START THE RECORDS

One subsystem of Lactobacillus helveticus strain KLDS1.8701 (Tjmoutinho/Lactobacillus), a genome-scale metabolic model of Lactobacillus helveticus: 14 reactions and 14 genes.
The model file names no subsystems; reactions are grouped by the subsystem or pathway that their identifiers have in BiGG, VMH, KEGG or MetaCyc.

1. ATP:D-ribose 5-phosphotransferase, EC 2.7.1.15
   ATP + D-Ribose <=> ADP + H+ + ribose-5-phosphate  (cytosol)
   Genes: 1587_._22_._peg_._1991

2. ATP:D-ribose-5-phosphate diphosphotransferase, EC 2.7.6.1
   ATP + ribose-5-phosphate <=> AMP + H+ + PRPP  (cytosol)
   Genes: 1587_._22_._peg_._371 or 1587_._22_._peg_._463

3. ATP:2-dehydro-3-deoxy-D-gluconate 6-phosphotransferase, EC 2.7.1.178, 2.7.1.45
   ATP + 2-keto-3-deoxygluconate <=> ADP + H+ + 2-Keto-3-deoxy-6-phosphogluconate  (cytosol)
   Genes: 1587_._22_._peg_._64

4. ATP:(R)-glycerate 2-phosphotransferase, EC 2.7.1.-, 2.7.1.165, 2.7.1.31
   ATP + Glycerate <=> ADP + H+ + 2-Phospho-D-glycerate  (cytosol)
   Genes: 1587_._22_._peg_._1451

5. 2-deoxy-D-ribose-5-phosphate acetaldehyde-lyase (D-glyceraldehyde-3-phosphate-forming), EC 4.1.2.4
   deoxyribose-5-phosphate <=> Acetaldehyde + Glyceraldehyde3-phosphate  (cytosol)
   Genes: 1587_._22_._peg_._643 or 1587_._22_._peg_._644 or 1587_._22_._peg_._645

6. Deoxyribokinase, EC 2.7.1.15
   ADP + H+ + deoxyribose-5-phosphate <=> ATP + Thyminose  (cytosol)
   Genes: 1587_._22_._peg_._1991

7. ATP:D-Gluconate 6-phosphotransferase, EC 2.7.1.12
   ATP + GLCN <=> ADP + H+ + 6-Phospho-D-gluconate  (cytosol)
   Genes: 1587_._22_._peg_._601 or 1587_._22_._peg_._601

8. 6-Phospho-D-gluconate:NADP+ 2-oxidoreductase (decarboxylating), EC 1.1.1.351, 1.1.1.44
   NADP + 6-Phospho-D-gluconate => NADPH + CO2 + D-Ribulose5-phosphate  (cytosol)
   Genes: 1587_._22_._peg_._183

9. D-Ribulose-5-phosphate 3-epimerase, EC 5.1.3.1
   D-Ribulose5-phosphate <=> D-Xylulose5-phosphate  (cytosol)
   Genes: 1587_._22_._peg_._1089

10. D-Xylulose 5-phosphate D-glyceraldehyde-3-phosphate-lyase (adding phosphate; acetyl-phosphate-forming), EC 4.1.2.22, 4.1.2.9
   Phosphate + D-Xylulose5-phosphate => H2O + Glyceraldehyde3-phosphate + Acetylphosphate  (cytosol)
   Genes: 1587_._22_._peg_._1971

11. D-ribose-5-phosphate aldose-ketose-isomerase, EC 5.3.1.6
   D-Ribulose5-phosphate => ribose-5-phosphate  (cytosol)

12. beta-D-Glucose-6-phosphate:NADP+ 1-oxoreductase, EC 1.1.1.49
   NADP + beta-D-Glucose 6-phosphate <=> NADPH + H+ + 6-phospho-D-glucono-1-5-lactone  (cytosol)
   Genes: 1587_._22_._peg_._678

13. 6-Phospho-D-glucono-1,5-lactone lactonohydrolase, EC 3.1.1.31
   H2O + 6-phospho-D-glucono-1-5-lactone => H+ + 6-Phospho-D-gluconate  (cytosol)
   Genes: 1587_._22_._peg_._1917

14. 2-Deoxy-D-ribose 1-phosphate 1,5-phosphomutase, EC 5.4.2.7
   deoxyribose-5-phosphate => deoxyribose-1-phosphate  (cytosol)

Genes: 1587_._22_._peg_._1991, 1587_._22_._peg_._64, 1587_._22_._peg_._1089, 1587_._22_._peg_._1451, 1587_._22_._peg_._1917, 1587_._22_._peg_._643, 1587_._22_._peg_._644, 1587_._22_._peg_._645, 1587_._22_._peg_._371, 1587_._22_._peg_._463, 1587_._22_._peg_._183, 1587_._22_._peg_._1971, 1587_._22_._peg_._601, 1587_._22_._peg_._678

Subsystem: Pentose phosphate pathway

END THE RECORDS
START THE RECORDS

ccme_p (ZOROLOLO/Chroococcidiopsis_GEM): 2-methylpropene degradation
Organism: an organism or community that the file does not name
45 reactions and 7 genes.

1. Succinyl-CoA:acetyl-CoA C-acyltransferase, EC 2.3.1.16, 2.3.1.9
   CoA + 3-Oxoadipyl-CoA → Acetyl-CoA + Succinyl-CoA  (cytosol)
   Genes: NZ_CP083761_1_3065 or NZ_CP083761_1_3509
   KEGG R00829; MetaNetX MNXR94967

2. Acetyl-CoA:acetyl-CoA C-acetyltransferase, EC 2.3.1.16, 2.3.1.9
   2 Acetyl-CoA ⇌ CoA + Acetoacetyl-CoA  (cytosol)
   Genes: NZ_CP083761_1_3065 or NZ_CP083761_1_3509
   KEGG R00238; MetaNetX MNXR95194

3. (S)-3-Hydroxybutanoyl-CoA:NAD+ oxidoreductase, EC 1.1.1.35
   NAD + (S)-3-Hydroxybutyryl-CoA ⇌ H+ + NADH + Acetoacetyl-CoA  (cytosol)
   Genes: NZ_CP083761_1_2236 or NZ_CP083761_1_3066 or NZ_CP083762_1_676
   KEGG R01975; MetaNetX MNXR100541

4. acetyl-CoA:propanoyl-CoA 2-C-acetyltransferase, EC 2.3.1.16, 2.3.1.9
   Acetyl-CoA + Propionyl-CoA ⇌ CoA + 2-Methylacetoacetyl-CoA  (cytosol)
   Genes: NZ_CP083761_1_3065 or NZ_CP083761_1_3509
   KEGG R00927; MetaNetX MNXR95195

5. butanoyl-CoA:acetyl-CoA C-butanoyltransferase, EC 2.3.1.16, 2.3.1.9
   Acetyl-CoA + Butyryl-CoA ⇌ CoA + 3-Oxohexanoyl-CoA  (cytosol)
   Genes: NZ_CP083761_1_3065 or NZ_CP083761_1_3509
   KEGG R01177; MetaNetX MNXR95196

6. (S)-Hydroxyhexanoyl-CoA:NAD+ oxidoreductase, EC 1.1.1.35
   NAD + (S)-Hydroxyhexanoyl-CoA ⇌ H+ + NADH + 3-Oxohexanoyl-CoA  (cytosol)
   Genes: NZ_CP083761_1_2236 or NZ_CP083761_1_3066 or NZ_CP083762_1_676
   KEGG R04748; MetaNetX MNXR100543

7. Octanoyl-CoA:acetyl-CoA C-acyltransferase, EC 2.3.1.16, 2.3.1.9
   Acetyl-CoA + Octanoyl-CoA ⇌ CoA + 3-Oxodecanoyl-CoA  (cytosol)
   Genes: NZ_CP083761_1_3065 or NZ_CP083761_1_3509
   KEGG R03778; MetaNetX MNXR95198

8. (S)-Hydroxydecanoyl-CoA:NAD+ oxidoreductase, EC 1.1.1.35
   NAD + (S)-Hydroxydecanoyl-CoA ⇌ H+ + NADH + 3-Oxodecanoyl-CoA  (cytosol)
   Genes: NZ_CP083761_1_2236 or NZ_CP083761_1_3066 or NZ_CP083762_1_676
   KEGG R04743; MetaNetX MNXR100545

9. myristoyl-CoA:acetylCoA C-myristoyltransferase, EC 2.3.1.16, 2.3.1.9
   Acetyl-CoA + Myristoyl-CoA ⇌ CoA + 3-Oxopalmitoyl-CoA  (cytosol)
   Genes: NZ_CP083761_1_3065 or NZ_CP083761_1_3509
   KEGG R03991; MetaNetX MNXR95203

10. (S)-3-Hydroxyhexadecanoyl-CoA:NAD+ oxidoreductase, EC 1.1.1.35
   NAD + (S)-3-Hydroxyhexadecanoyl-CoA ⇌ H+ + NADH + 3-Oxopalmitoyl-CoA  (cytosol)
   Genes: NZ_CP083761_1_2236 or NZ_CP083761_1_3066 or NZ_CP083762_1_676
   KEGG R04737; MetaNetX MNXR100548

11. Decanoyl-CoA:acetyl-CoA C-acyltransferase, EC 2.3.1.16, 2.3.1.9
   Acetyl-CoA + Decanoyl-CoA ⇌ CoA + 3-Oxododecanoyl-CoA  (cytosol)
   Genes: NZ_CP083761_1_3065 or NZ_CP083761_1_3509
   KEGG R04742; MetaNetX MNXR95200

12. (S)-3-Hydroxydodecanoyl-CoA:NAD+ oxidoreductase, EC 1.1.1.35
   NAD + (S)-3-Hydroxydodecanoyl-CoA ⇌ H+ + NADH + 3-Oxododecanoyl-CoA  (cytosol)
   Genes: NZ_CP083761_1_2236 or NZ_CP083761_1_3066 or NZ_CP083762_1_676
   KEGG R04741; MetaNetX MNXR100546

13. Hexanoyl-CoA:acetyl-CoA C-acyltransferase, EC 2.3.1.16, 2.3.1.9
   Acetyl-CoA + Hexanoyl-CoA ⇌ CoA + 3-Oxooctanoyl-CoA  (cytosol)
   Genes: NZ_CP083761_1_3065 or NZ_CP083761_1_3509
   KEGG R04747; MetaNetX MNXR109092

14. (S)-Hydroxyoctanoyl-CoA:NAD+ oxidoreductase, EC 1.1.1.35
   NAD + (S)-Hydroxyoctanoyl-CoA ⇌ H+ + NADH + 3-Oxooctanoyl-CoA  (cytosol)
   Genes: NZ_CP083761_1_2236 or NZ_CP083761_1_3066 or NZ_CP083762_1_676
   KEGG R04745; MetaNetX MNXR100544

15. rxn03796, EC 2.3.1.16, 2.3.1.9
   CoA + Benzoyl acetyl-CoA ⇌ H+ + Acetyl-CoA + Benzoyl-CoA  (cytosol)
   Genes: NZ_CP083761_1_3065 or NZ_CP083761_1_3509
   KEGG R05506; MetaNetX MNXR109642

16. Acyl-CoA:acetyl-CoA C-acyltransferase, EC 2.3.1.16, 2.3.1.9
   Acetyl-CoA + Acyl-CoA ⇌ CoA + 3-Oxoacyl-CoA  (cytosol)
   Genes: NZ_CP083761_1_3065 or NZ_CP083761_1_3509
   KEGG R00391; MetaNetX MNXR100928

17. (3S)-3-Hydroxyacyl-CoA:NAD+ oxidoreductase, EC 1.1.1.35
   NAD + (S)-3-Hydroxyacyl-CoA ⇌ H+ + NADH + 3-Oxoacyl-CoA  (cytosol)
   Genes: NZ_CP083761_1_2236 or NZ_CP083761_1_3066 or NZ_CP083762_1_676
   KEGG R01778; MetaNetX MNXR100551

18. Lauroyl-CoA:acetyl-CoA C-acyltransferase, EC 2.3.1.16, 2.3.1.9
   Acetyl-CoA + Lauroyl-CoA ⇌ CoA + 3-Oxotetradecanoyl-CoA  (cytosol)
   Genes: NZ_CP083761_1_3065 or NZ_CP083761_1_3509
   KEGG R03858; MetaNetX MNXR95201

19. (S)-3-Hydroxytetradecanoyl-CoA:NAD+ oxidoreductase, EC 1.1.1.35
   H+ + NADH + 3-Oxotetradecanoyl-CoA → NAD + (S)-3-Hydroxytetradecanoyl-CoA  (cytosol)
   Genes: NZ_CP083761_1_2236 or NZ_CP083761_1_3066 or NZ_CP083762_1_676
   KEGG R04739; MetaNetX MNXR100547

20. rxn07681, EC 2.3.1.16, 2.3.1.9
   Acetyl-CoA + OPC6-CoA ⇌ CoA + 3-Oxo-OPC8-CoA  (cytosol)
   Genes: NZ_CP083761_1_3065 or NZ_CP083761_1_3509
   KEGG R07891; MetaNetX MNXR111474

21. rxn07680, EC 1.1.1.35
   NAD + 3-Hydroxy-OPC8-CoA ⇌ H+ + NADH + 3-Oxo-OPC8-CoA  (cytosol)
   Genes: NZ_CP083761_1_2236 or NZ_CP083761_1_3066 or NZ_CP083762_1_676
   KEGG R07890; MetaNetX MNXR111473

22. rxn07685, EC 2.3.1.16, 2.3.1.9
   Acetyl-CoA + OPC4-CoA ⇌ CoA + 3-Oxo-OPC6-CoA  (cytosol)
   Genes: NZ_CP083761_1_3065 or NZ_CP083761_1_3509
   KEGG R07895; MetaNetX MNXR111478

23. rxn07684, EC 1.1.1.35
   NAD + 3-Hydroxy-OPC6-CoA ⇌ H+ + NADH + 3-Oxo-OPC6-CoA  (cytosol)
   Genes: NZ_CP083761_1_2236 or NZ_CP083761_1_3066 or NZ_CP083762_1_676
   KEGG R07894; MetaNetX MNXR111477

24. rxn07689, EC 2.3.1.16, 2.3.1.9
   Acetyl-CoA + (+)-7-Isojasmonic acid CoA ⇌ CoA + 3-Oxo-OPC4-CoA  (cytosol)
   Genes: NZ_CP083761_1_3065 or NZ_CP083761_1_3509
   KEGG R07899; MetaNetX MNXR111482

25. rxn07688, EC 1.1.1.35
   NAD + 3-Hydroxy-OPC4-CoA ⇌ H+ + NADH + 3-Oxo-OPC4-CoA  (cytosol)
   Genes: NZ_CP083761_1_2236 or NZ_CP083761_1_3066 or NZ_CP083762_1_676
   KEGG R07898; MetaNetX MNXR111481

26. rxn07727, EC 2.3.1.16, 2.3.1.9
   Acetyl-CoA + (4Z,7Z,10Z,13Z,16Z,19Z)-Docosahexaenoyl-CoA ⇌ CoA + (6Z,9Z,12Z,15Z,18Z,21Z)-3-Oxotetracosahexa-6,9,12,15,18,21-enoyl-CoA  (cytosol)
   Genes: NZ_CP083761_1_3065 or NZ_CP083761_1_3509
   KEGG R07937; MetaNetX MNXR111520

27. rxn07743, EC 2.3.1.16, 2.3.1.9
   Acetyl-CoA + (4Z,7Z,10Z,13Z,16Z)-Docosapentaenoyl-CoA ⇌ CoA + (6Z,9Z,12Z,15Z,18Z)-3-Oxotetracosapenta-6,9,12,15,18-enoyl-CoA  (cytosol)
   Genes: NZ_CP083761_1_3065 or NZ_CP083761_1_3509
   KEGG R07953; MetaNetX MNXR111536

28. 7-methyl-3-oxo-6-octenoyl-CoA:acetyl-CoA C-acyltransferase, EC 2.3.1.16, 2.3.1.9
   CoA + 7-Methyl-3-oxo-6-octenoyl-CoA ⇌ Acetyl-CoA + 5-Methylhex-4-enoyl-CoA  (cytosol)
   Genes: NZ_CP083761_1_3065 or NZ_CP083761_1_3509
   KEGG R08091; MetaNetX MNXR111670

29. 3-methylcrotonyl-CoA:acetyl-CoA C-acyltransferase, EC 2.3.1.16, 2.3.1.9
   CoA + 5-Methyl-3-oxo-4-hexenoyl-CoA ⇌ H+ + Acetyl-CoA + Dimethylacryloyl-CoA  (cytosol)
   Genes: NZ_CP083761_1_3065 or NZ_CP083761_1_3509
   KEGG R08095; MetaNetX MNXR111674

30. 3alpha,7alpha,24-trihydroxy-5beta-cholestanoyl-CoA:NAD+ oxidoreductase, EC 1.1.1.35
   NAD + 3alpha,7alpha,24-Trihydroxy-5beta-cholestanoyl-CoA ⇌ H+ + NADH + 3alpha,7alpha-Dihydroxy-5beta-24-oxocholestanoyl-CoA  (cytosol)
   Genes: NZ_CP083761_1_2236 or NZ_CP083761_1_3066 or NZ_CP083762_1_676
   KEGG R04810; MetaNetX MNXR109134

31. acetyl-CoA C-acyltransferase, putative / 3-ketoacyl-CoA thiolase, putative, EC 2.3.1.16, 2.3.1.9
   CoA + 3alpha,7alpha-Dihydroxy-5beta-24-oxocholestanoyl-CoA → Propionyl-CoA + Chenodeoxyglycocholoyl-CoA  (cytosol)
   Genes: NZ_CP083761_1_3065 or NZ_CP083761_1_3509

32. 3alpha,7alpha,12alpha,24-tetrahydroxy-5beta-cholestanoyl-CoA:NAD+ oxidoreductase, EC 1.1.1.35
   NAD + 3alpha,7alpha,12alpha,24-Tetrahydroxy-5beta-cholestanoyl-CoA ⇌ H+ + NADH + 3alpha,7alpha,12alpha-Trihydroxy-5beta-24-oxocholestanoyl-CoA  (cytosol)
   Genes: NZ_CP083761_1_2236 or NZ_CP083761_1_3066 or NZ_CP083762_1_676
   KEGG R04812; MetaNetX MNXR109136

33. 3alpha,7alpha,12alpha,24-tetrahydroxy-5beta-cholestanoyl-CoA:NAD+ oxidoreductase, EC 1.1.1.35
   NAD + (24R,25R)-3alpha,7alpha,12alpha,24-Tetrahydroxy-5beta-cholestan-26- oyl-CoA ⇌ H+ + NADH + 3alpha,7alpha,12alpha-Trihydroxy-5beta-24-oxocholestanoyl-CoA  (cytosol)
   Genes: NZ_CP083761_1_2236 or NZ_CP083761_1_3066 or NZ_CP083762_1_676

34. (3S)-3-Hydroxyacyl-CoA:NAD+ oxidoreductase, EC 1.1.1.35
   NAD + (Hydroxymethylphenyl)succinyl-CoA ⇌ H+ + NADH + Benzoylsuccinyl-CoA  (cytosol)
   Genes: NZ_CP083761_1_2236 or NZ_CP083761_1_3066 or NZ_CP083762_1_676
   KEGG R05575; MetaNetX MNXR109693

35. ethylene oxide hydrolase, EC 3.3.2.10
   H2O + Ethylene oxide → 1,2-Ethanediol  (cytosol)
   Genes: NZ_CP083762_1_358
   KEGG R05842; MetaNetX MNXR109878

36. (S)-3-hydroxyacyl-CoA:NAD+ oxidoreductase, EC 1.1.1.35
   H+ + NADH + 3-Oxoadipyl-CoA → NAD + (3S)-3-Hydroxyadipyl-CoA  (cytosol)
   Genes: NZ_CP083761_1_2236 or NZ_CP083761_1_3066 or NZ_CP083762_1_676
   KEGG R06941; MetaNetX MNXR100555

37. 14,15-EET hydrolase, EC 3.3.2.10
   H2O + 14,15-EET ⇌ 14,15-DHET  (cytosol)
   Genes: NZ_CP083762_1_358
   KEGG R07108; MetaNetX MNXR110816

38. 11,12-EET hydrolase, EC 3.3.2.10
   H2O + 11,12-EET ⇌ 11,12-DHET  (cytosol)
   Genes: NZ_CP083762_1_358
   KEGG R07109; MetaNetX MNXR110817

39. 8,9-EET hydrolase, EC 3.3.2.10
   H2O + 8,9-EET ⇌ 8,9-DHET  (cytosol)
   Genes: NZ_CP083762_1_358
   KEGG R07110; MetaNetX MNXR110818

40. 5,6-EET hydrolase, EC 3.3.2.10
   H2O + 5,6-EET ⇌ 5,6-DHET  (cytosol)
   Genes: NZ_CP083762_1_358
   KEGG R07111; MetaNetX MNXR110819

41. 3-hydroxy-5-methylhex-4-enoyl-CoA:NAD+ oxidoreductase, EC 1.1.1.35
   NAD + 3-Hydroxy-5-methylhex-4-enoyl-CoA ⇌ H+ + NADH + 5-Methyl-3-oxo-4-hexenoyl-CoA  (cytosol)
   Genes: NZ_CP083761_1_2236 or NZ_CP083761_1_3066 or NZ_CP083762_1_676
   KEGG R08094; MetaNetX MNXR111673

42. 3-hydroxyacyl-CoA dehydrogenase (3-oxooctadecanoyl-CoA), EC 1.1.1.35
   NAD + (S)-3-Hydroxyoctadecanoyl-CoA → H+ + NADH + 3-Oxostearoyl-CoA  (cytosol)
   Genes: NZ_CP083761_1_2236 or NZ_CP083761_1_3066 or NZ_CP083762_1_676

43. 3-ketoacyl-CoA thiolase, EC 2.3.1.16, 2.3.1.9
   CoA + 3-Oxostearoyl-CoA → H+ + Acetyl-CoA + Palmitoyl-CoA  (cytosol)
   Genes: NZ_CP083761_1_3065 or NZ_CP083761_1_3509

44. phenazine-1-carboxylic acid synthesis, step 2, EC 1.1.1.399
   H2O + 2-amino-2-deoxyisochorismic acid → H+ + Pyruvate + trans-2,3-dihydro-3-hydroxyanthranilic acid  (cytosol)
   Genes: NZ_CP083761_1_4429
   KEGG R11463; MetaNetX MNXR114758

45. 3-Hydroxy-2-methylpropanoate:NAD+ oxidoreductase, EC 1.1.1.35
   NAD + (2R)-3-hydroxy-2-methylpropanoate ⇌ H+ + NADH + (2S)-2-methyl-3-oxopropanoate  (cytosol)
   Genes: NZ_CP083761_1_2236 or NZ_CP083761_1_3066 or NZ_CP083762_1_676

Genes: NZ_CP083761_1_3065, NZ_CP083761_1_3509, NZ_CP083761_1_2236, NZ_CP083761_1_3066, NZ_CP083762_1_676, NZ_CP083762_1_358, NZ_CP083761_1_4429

END THE RECORDS

__WORK REQUIRED__: Determine how many lines of the data contain "model" and give nothing but that number.

__ANSWER SECTION__: 2